• Aim of the task:
When the word "napA" appears in a line of the data below, list that line.

Listed records section start

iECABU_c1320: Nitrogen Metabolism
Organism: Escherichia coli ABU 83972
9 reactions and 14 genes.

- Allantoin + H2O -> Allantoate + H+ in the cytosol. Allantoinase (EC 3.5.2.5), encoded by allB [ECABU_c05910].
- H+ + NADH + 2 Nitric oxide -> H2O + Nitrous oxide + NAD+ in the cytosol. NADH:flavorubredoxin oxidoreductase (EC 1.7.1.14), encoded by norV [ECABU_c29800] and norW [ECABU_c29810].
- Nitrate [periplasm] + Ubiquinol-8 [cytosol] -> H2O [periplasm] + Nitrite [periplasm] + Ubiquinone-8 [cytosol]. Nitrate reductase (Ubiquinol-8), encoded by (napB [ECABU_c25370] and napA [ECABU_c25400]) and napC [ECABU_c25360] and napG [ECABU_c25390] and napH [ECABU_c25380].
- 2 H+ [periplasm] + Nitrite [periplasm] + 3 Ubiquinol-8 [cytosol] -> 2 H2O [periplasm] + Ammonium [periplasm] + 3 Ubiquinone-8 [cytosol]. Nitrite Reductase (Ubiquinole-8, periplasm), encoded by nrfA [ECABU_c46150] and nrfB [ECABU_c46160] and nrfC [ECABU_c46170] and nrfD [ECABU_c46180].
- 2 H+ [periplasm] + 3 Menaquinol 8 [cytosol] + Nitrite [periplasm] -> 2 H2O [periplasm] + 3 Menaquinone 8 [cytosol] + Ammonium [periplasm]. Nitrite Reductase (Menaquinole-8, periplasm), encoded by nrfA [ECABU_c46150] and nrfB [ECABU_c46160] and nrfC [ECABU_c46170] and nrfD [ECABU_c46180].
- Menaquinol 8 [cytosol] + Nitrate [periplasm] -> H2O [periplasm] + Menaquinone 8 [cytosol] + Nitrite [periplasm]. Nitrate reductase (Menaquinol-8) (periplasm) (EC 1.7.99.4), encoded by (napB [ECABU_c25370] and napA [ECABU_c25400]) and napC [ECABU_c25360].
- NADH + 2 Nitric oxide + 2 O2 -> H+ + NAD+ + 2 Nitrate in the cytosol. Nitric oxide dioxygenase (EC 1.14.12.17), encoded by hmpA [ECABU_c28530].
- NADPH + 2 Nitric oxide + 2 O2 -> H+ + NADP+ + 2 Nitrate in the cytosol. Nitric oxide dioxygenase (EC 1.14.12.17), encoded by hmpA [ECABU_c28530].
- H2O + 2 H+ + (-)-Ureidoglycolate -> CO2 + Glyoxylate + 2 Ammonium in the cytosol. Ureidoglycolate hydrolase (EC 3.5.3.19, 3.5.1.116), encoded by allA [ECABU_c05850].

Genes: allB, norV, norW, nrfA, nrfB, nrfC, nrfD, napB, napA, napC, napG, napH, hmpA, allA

Listed records section end

• Exercise output:
- Nitrate [periplasm] + Ubiquinol-8 [cytosol] -> H2O [periplasm] + Nitrite [periplasm] + Ubiquinone-8 [cytosol]. Nitrate reductase (Ubiquinol-8), encoded by (napB [ECABU_c25370] and napA [ECABU_c25400]) and napC [ECABU_c25360] and napG [ECABU_c25390] and napH [ECABU_c25380].
- Menaquinol 8 [cytosol] + Nitrate [periplasm] -> H2O [periplasm] + Menaquinone 8 [cytosol] + Nitrite [periplasm]. Nitrate reductase (Menaquinol-8) (periplasm) (EC 1.7.99.4), encoded by (napB [ECABU_c25370] and napA [ECABU_c25400]) and napC [ECABU_c25360].
Genes: allB, norV, norW, nrfA, nrfB, nrfC, nrfD, napB, napA, napC, napG, napH, hmpA, allA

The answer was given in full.